TASK BRIEF
Each line of the listing that includes "deoxyuridine" should be reported.

PROVIDED DATA
_____

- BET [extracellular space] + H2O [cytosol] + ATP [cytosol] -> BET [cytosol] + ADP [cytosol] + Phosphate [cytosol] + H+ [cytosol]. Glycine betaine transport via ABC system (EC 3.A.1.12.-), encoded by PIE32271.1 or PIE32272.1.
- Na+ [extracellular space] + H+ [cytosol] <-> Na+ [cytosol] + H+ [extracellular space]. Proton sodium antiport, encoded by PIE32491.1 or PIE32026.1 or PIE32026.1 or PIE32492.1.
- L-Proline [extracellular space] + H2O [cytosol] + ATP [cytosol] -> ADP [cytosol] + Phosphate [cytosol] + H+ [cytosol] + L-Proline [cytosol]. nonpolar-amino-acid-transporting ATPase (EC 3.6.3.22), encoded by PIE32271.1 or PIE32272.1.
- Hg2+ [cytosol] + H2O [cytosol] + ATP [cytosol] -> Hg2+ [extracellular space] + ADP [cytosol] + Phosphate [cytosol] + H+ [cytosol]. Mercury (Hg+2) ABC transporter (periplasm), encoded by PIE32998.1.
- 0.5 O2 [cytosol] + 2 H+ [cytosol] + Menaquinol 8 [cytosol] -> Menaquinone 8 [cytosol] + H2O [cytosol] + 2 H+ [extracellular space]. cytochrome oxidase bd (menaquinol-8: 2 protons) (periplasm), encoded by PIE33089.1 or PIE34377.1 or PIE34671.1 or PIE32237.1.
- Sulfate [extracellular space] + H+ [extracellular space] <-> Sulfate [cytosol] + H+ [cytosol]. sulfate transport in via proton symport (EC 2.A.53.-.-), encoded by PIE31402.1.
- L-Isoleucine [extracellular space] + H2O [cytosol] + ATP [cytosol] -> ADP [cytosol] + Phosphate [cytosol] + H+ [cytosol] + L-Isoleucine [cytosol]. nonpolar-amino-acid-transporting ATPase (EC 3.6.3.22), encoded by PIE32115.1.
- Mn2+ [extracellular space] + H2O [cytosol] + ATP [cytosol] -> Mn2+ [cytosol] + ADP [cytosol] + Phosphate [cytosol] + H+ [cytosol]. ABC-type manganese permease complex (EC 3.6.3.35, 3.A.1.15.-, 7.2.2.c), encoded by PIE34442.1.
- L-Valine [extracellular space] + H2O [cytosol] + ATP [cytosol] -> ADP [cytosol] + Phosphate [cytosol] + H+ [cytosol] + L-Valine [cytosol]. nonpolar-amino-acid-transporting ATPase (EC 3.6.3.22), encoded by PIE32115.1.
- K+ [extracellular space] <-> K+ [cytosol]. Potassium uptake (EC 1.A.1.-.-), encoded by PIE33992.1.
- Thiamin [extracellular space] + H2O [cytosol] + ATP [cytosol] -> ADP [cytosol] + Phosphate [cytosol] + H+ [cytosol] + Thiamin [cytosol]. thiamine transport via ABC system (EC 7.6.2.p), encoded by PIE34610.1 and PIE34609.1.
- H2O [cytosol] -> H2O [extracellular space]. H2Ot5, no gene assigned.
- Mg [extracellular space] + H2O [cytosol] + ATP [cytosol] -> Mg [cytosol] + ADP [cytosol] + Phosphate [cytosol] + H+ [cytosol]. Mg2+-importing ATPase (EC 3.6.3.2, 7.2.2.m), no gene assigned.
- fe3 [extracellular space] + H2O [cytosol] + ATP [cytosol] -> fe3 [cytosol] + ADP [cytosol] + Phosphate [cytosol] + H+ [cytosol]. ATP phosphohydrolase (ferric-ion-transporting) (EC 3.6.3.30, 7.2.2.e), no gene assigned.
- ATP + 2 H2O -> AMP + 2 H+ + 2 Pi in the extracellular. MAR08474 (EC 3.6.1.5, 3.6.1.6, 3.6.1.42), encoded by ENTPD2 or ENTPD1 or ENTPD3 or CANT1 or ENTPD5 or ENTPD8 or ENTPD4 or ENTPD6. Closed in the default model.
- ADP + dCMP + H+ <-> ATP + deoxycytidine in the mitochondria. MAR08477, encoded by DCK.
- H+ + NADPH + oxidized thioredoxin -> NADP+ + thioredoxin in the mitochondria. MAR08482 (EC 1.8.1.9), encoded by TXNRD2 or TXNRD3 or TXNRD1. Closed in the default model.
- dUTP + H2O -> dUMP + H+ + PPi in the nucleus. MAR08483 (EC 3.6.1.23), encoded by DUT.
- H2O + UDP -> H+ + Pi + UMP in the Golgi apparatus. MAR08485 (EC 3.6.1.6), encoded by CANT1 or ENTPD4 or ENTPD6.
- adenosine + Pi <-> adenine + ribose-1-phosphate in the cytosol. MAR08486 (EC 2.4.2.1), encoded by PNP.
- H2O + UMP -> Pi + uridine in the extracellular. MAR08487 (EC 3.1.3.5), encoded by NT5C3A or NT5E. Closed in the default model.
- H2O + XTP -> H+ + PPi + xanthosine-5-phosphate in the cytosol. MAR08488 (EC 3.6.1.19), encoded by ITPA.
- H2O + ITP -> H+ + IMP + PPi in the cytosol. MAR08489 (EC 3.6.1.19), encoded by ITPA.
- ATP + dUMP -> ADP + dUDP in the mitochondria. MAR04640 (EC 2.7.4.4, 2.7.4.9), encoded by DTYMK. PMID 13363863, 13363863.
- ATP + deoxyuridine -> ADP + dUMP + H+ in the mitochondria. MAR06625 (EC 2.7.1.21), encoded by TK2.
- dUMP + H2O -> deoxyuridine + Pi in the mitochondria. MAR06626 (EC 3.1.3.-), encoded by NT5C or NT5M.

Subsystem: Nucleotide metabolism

_____

TASK RESPONSE
- ATP + deoxyuridine -> ADP + dUMP + H+ in the mitochondria. MAR06625 (EC 2.7.1.21), encoded by TK2.
- dUMP + H2O -> deoxyuridine + Pi in the mitochondria. MAR06626 (EC 3.1.3.-), encoded by NT5C or NT5M.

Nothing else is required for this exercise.